После столь тяжких вестей Евпраксия должна б хоть немножко утешиться, узнав, что на столе киевском после смерти Всеволода сел его сын, а ее старший брат, Мономах, первый защитник земли русской среди всех других князей. Но и тут ее ожидало разочарование: Мономах, говорят, объявил, что следует придерживаться ряда, установленного их дедом Ярославом Мудрым: стол занимают по старшинству. Из внуков же Ярославовых право было за Святополком, единственным уцелевшим сыном Изяслава, самого старшего из сыновей Ярослава.
И посольство это пришло от Святополка, которого Евпраксия почти и не помнила, могла вспомнить разве лишь его мать Олисаву, да и то потому, что с нею дружной была ее мать княгиня Анна: обе происходили из черного люда, обеих князья взяли в жены красоты их ради, обе чувствовали себя на первых порах одинокими и чужими в княжеском окружении, потому и потянулись друг к другу.
Еще помнила Евпраксия, что уже с малых лет Святополк отличался невероятной скупостью, за что над ним издевался щедрый и веселый Ростислав. Потому что для Ростислава, как и для Евпраксии, скупость князей казалась чем-то совсем бессмысленным. Сколько могли видеть дети князей, столько и видели: князья садились на коней в золоте, спешивались в золоте, пили-ели на золоте. С мечами, на конях и в золоте – к чему же скупиться?

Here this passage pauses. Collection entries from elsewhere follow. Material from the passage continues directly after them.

AGORA2 Ruminococcus sp 5 1 39BFAA: Pyruvate metabolism
Organism: Ruminococcus sp 5 1 39BFAA
20 reactions and 23 genes.

1. aldehyde dehydrogenase (aminoacetaldehyde, nad[c]), EC 1.2.1.3
   Aminoacetaldehyde + H2O + NAD+ ⇌ Glycine + 2 H+ + NADH  (cytosol)
   Genes: 457412.4.peg.128

2. acetaldehyde dehydrogenase (acetylating), EC 1.2.1.10
   Acetaldehyde + CoA + NAD+ ⇌ Acetyl-CoA + H+ + NADH  (cytosol)
   Genes: 457412.4.peg.1852 or 457412.4.peg.2164

3. Acetyl-CoA:carbon-dioxide ligase (ADP-forming), EC 6.4.1.2
   Acetyl-CoA + Carboxybiotin-carboxyl-carrier protein → Holocarboxylase (biotin covalent bound to Lys residue of apoC) + Malonyl-CoA  (cytosol)
   Genes: (457412.4.peg.685 and 457412.4.peg.983) or 457412.4.peg.983

4. Pyruvate-flavodoxin oxidoreductase (EC 1.2.7.-), EC 1.2.7.1
   Acetyl-CoA + CO2 + Reduced ferredoxin ⇌ CoA + Oxidized ferredoxin + H+ + Pyruvate  (cytosol)
   Genes: 457412.4.peg.87

5. D-Lactate Dehydrogenase, EC 1.1.1.28
   D-lactate + NAD+ ⇌ H+ + NADH + Pyruvate  (cytosol)
   Genes: 457412.4.peg.1039

6. pyruvate formate lyase, EC 2.3.1.54
   CoA + Pyruvate → Acetyl-CoA + Formate  (cytosol)
   Genes: (457412.4.peg.1865 and 457412.4.peg.1866) or (457412.4.peg.57 and 457412.4.peg.58)

7. phosphotransacetylase, EC 2.3.1.8
   Acetyl-CoA + phosphate ⇌ Acetyl phosphate + CoA  (cytosol)
   Genes: 457412.4.peg.1154

8. acetate kinase, EC 2.7.2.1
   Acetate + ATP ⇌ Acetyl phosphate + ADP  (cytosol)
   Genes: 457412.4.peg.1153

9. alcohol dehydrogenase (glycerol), EC 1.1.1.1
   D-Glyceraldehyde + H+ + NADH ⇌ Glycerol + NAD+  (cytosol)
   Genes: 457412.4.peg.127 or 457412.4.peg.1852 or 457412.4.peg.2164 or 457412.4.peg.2231 or 457412.4.peg.2514

10. alcohol dehydrogenase (butanol), EC 1.1.1.-
   butanol + NAD+ ⇌ Butanal + H+ + NADH  (cytosol)
   Genes: 457412.4.peg.1684

11. Lactaldehyde Dehydrogenase, EC 1.2.1.22
   H2O + (S)-lactaldehyde + NAD+ → 2 H+ + L-lactate + NADH  (cytosol)
   Genes: 457412.4.peg.1777

12. L-Lactate dehydrogenase, irreversible
   2 Ferricytochrome c + L-lactate → 2 Ferrocytochrome C + 2 H+ + Pyruvate  (cytosol)
   Genes: 457412.4.peg.231

13. L-Lactate dehydrogenase (ubiquinone), EC 1.1.2.3
   L-lactate + Ubiquinone-8 → Pyruvate + Ubiquinol-8  (cytosol)
   Genes: 457412.4.peg.231

14. L-Lactate dehydrogenase (menaquinone), EC 1.1.2.3
   L-lactate + Menaquinone 8 → Menaquinol 8 + Pyruvate  (cytosol)
   Genes: 457412.4.peg.231

15. Malic Enzyme (NADP), EC 1.1.1.40
   L-malate + NADP+ → CO2 + NADPH + Pyruvate  (cytosol)
   Genes: 457412.4.peg.1755

16. Methylglyoxal Synthase, EC 4.2.3.3
   Dihydroxyacetone phosphate → methylglyoxal + phosphate  (cytosol)
   Genes: 457412.4.peg.3

17. Lactoylglutathione Lyase, EC 4.4.1.5
   Reduced glutathione + methylglyoxal → (R)-S-lactoylglutathionate(1-)  (cytosol)
   Genes: 457412.4.peg.1272

18. Hydroxyacylglutathione Hydrolase, EC 3.1.2.6
   H2O + (R)-S-lactoylglutathionate(1-) → Reduced glutathione + H+ + D-lactate  (cytosol)
   Genes: 457412.4.peg.411

19. D-Lactate dehydrogenase irreversible, EC 1.1.2.4, 1.1.2.5
   2 Ferricytochrome c + D-lactate → 2 Ferrocytochrome C + 2 H+ + Pyruvate  (cytosol)
   Genes: 457412.4.peg.1039

20. D-lactate dehydrogenase, EC 1.1.2.4
   D-lactate + Ubiquinone-8 → Pyruvate + Ubiquinol-8  (cytosol)
   Genes: 457412.4.peg.1039

Genes: 457412.4.peg.128, 457412.4.peg.1852, 457412.4.peg.2164, 457412.4.peg.685, 457412.4.peg.983, 457412.4.peg.1153, 457412.4.peg.127, 457412.4.peg.2231, 457412.4.peg.2514, 457412.4.peg.1684, 457412.4.peg.1039, 457412.4.peg.411, 457412.4.peg.1777, 457412.4.peg.1272, 457412.4.peg.231, 457412.4.peg.1755, 457412.4.peg.3, 457412.4.peg.1865, 457412.4.peg.1866, 457412.4.peg.57, 457412.4.peg.58, 457412.4.peg.87, 457412.4.peg.1154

Прыгая на одной ноге, любили они напевать сложенную Ростиславом припевку:
Князь-князяка,
Конь-коняка,
Князь-конязь,
С золота слазь!

Княгиня Анна, услышав как-то эту припевку, возмутилась: "Экая срамота!"
А вот теперь скупой Святополк, весь в золоте, сел на золотой стол и уж не слезет ни за что!

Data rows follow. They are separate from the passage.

613. Hexadecanoate (n-C16:0) diffusion extracellular to periplasm
   Hexadecanoate (n-C16:0) [extracellular space] <=> Hexadecanoate (n-C16:0) [periplasm]

614. Hexadecanoate transport via proton symport, periplasmatic
   H+ [periplasm] + Hexadecanoate (n-C16:0) [periplasm] => H+ [cytosol] + Hexadecanoate (n-C16:0) [cytosol]

615. hexanesulfonate diffusion extracellular to periplasm
   hexanesulfonate [extracellular space] <=> hexanesulfonate [periplasm]

616. hexanesulfonate transport via ABC system, periplasmatic
   ATP [cytosol] + H2O [cytosol] + hexanesulfonate [periplasm] => ADP [cytosol] + H+ [cytosol] + hexanesulfonate [cytosol] + phosphate [cytosol]

617. Mercury (Hg+2) ABC transporter, periplasmatic
   ATP [cytosol] + H2O [cytosol] + Hg2+ [cytosol] => ADP [cytosol] + H+ [cytosol] + Hg2+ [periplasm] + phosphate [cytosol]

618. Hg2+ diffusion extracellular to periplasm
   Hg2+ [extracellular space] <=> Hg2+ [periplasm]

619. L-histidine diffusion extracellular to periplasm
   L-histidine [extracellular space] <=> L-histidine [periplasm]

620. Transport of L-Histidine by Y+ Transporter, periplasmatic
   L-histidine [cytosol] <=> L-histidine [periplasm]

621. L-histidine transport via ABC system, periplasmatic, EC 3.6.3.21
   ATP [cytosol] + H2O [cytosol] + L-histidine [periplasm] => ADP [cytosol] + H+ [cytosol] + L-histidine [cytosol] + phosphate [cytosol]

622. L histidine transport in via proton symport, periplasmatic
   H+ [periplasm] + L-histidine [periplasm] => H+ [cytosol] + L-histidine [cytosol]

623. Hesperetin 3,7-Diglucuronide diffusion extracellular to periplasm
   Hesperetin 3,7-Diglucuronide [extracellular space] <=> Hesperetin 3,7-Diglucuronide [periplasm]

624. Glucuronate transport in via proton symport Hesperetin 3 7-Diglucuronide, periplasmatic
   H+ [periplasm] + Hesperetin 3,7-Diglucuronide [periplasm] => H+ [cytosol] + Hesperetin 3,7-Diglucuronide [cytosol]

625. Hesperetin 3-O-Glucuronide 7-Sulfate diffusion extracellular to periplasm
   Hesperetin 3-O-Glucuronide 7-Sulfate [extracellular space] <=> Hesperetin 3-O-Glucuronide 7-Sulfate [periplasm]

626. Glucuronate transport in via proton symport Hesperetin 3-O-Glucuronide 7-Sulfate, periplasmatic
   H+ [periplasm] + Hesperetin 3-O-Glucuronide 7-Sulfate [periplasm] => H+ [cytosol] + Hesperetin 3-O-Glucuronide 7-Sulfate [cytosol]

627. Hesperetin 3-O-Glucuronide (Aglycone Of Hesperidin) diffusion extracellular to periplasm
   Hesperetin 3-O-Glucuronide (Aglycone Of Hesperidin) [extracellular space] <=> Hesperetin 3-O-Glucuronide (Aglycone Of Hesperidin) [periplasm]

Как все скупые (а также ограниченные) люди, Святополк отличался многословием, никогда не жалел слов – этого единственного сокровища, за которое не нужно платить никому и ничем. Он прислал Евпраксии пространную грамоту, в которой говорил и о любви, и о той радости, которую испытал, узнав, что сестра его высокочтимая пребывает под покровительством и защитой римской церкви и ее первосвященника; щедро дарил Святополк советы, нравоучения, пожелания, вновь и вновь заверял в братней любви, призывал быть покорной пред богом, тем самым и пред папой. Все как должно, все – как того желалось папе. Советы, да еще издалека, давать легче всего, дело не требует ни усилий, ни мужества, ни расходов.
Евпраксия поняла, что ее одиночество еще не закончилось с освобождением из башни. Тяжкие вести обрушились на нее внезапно, безжалостно, все разом, и никто не поможет ей снести их тяжесть, даже добрый Кирпа – ему хватит и собственного несчастья, да еще ждет его горькая весть о смерти Журины.

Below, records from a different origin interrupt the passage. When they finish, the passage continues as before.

Reactions with no subsystem in an organism or community that the file does not name (part 60 of 106)
Subsystem of modelKMX_Hemoglobin (edkerk/pcSecYeastSpecies), a genome-scale metabolic model of an organism or community that the file does not name. It holds 17128 reactions and 738 genes.

13421. KLMA_40512 folding into c
   KLMA 40512 peptide -> KLMA 40512 folding  (cytoplasm)

13422. KLMA_40512 Misfolding
   KLMA 40512 folding -> KLMA 40512 misfolding  (cytoplasm)

13423. KLMA_40512 Misfolding
   KLMA 40512 misfolding -> KLMA 40512 subunit  (cytoplasm)

13424. r_KLMA_40512_subunit_degradation
   451 ATP + 451 H2O + KLMA 40512 subunit -> 451 H+ + 451 ADP + 451 phosphate + 23 L-glycine + 19 L-serine + 18 L-glutamate + 12 L-glutamine + 28 L-aspartate + 36 L-alanine + 11 L-asparagine + 20 L-arginine + 21 L-threonine + 3 L-cysteine + 8 L-tryptophan + 5 L-methionine + 17 L-leucine + 27 L-valine + 24 L-isoleucine + 20 L-lysine + 15 L-proline + 16 L-histidine + 16 L-phenylalanine + 9 L-tyrosine  (cytoplasm)

13425. KLMA_40523 folding into c
   KLMA 40523 peptide -> KLMA 40523 folding  (cytoplasm)

13426. KLMA_40523 Misfolding
   KLMA 40523 folding -> KLMA 40523 misfolding  (cytoplasm)

13427. KLMA_40523 Misfolding
   KLMA 40523 misfolding -> KLMA 40523 subunit  (cytoplasm)

13428. r_KLMA_40523_subunit_degradation
   1482 ATP + 1482 H2O + KLMA 40523 subunit -> 1482 H+ + 1482 ADP + 1482 phosphate + 56 L-glycine + 99 L-serine + 82 L-glutamate + 36 L-glutamine + 80 L-aspartate + 59 L-alanine + 56 L-asparagine + 52 L-arginine + 61 L-threonine + 13 L-cysteine + 10 L-tryptophan + 28 L-methionine + 102 L-leucine + 67 L-valine + 71 L-isoleucine + 101 L-lysine + 63 L-proline + 26 L-histidine + 52 L-phenylalanine + 27 L-tyrosine  (cytoplasm)

13429. KLMA_40524 folding into c
   KLMA 40524 peptide -> KLMA 40524 folding  (cytoplasm)

13430. KLMA_40524 Misfolding
   KLMA 40524 folding -> KLMA 40524 misfolding  (cytoplasm)

13431. KLMA_40524 Misfolding
   KLMA 40524 misfolding -> KLMA 40524 subunit  (cytoplasm)

13432. r_KLMA_40524_subunit_degradation
   542 ATP + 542 H2O + KLMA 40524 subunit -> 542 H+ + 542 ADP + 542 phosphate + 29 L-glycine + 31 L-serine + 31 L-glutamate + 14 L-glutamine + 30 L-aspartate + 29 L-alanine + 18 L-asparagine + 21 L-arginine + 18 L-threonine + 8 L-cysteine + L-tryptophan + 12 L-methionine + 28 L-leucine + 36 L-valine + 35 L-isoleucine + 29 L-lysine + 16 L-proline + 11 L-histidine + 12 L-phenylalanine + 9 L-tyrosine  (cytoplasm)

13433. KLMA_40526 folding into c
   KLMA 40526 peptide -> KLMA 40526 folding  (cytoplasm)

13434. KLMA_40526 Misfolding
   KLMA 40526 folding -> KLMA 40526 misfolding  (cytoplasm)

13435. KLMA_40526 Misfolding
   KLMA 40526 misfolding -> KLMA 40526 subunit  (cytoplasm)

13436. r_KLMA_40526_subunit_degradation
   2662 ATP + 2662 H2O + KLMA 40526 subunit -> 2662 H+ + 2662 ADP + 2662 phosphate + 131 L-glycine + 138 L-serine + 149 L-glutamate + 75 L-glutamine + 109 L-aspartate + 153 L-alanine + 90 L-asparagine + 77 L-arginine + 144 L-threonine + 11 L-cysteine + 22 L-tryptophan + 41 L-methionine + 182 L-leucine + 158 L-valine + 124 L-isoleucine + 135 L-lysine + 100 L-proline + 38 L-histidine + 103 L-phenylalanine + 69 L-tyrosine  (cytoplasm)

13437. KLMA_40528 signal peptide recognition
   KLMA 40528 peptide -> KLMA 40528 translocate 1  (cytoplasm)

13438. KLMA_40528 signal peptide recognition
   KLMA 40528 translocate 1 -> KLMA 40528 translocate 2  (cytoplasm)

13439. Biding of KLMA_40528-SRPC-SRC to the translocator SEC61C SRCPC and SRC dissociation
   2 H2O + 2 GTP + KLMA 40528 translocate 2 -> H+ + 2 phosphate + 2 GDP + KLMA 40528 translocate 3  (cytoplasm)

13440. Biding of KLMA_40528-SRPC-SRC to the translocator SEC61C alternative SRCPC and SRC dissociation
   2 H2O + 2 GTP + KLMA 40528 translocate 2 -> H+ + 2 phosphate + 2 GDP + KLMA 40528 translocate 3  (cytoplasm)

13441. KLMA_40537_Post_translation_PSTA_sec_RAC_complex
   KLMA 40537 peptide -> KLMA 40537 translocate 1  (cytoplasm)

13442. KLMA_40537_Post_translation_PSTA_sec_Ssa1_Ydj1_Snl1_complex
   ATP + H2O + KLMA 40537 translocate 1 -> H+ + ADP + phosphate + KLMA 40537 translocate 2  (cytoplasm)

13443. KLMA_40537_Post_translation_PSTA_sec_SEC61SEC63C_complex
   KLMA 40537 translocate 2 -> KLMA 40537 translocate 3  (cytoplasm)

13444. KLMA_40539_Post_translation_PSTB_sec_Sgt2_Get4_Get5_complex
   KLMA 40539 peptide -> KLMA 40539 translocate 1  (cytoplasm)

13445. KLMA_40539_Post_translation_PSTB_sec_Get3_complex
   ATP + H2O + KLMA 40539 translocate 1 -> H+ + ADP + phosphate + KLMA 40539 translocate 2  (cytoplasm)

13446. KLMA_40552 folding into c
   KLMA 40552 peptide -> KLMA 40552 folding  (cytoplasm)

13447. KLMA_40552 Misfolding
   KLMA 40552 folding -> KLMA 40552 misfolding  (cytoplasm)

13448. KLMA_40552 Misfolding
   KLMA 40552 misfolding -> KLMA 40552 subunit  (cytoplasm)

13449. r_KLMA_40552_subunit_degradation
   673 ATP + 673 H2O + KLMA 40552 subunit -> 673 H+ + 673 ADP + 673 phosphate + 38 L-glycine + 36 L-serine + 28 L-glutamate + 16 L-glutamine + 29 L-aspartate + 44 L-alanine + 22 L-asparagine + 15 L-arginine + 41 L-threonine + 8 L-cysteine + 4 L-tryptophan + 12 L-methionine + 43 L-leucine + 47 L-valine + 42 L-isoleucine + 39 L-lysine + 19 L-proline + 10 L-histidine + 12 L-phenylalanine + 14 L-tyrosine  (cytoplasm)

Аббат Бодо? Кто он – друг, помощник или враг первейший? Привык влезать в душу именем божьим, повторяя слова псалма: "Господь знает мысли людские, ибо они суетны". Он не советует – допытывается; с ним не доберешься до истины – ему не терпится излечить твои грехи…
Так Евпраксия оказалась лицом к липу с Матильдой Тосканской.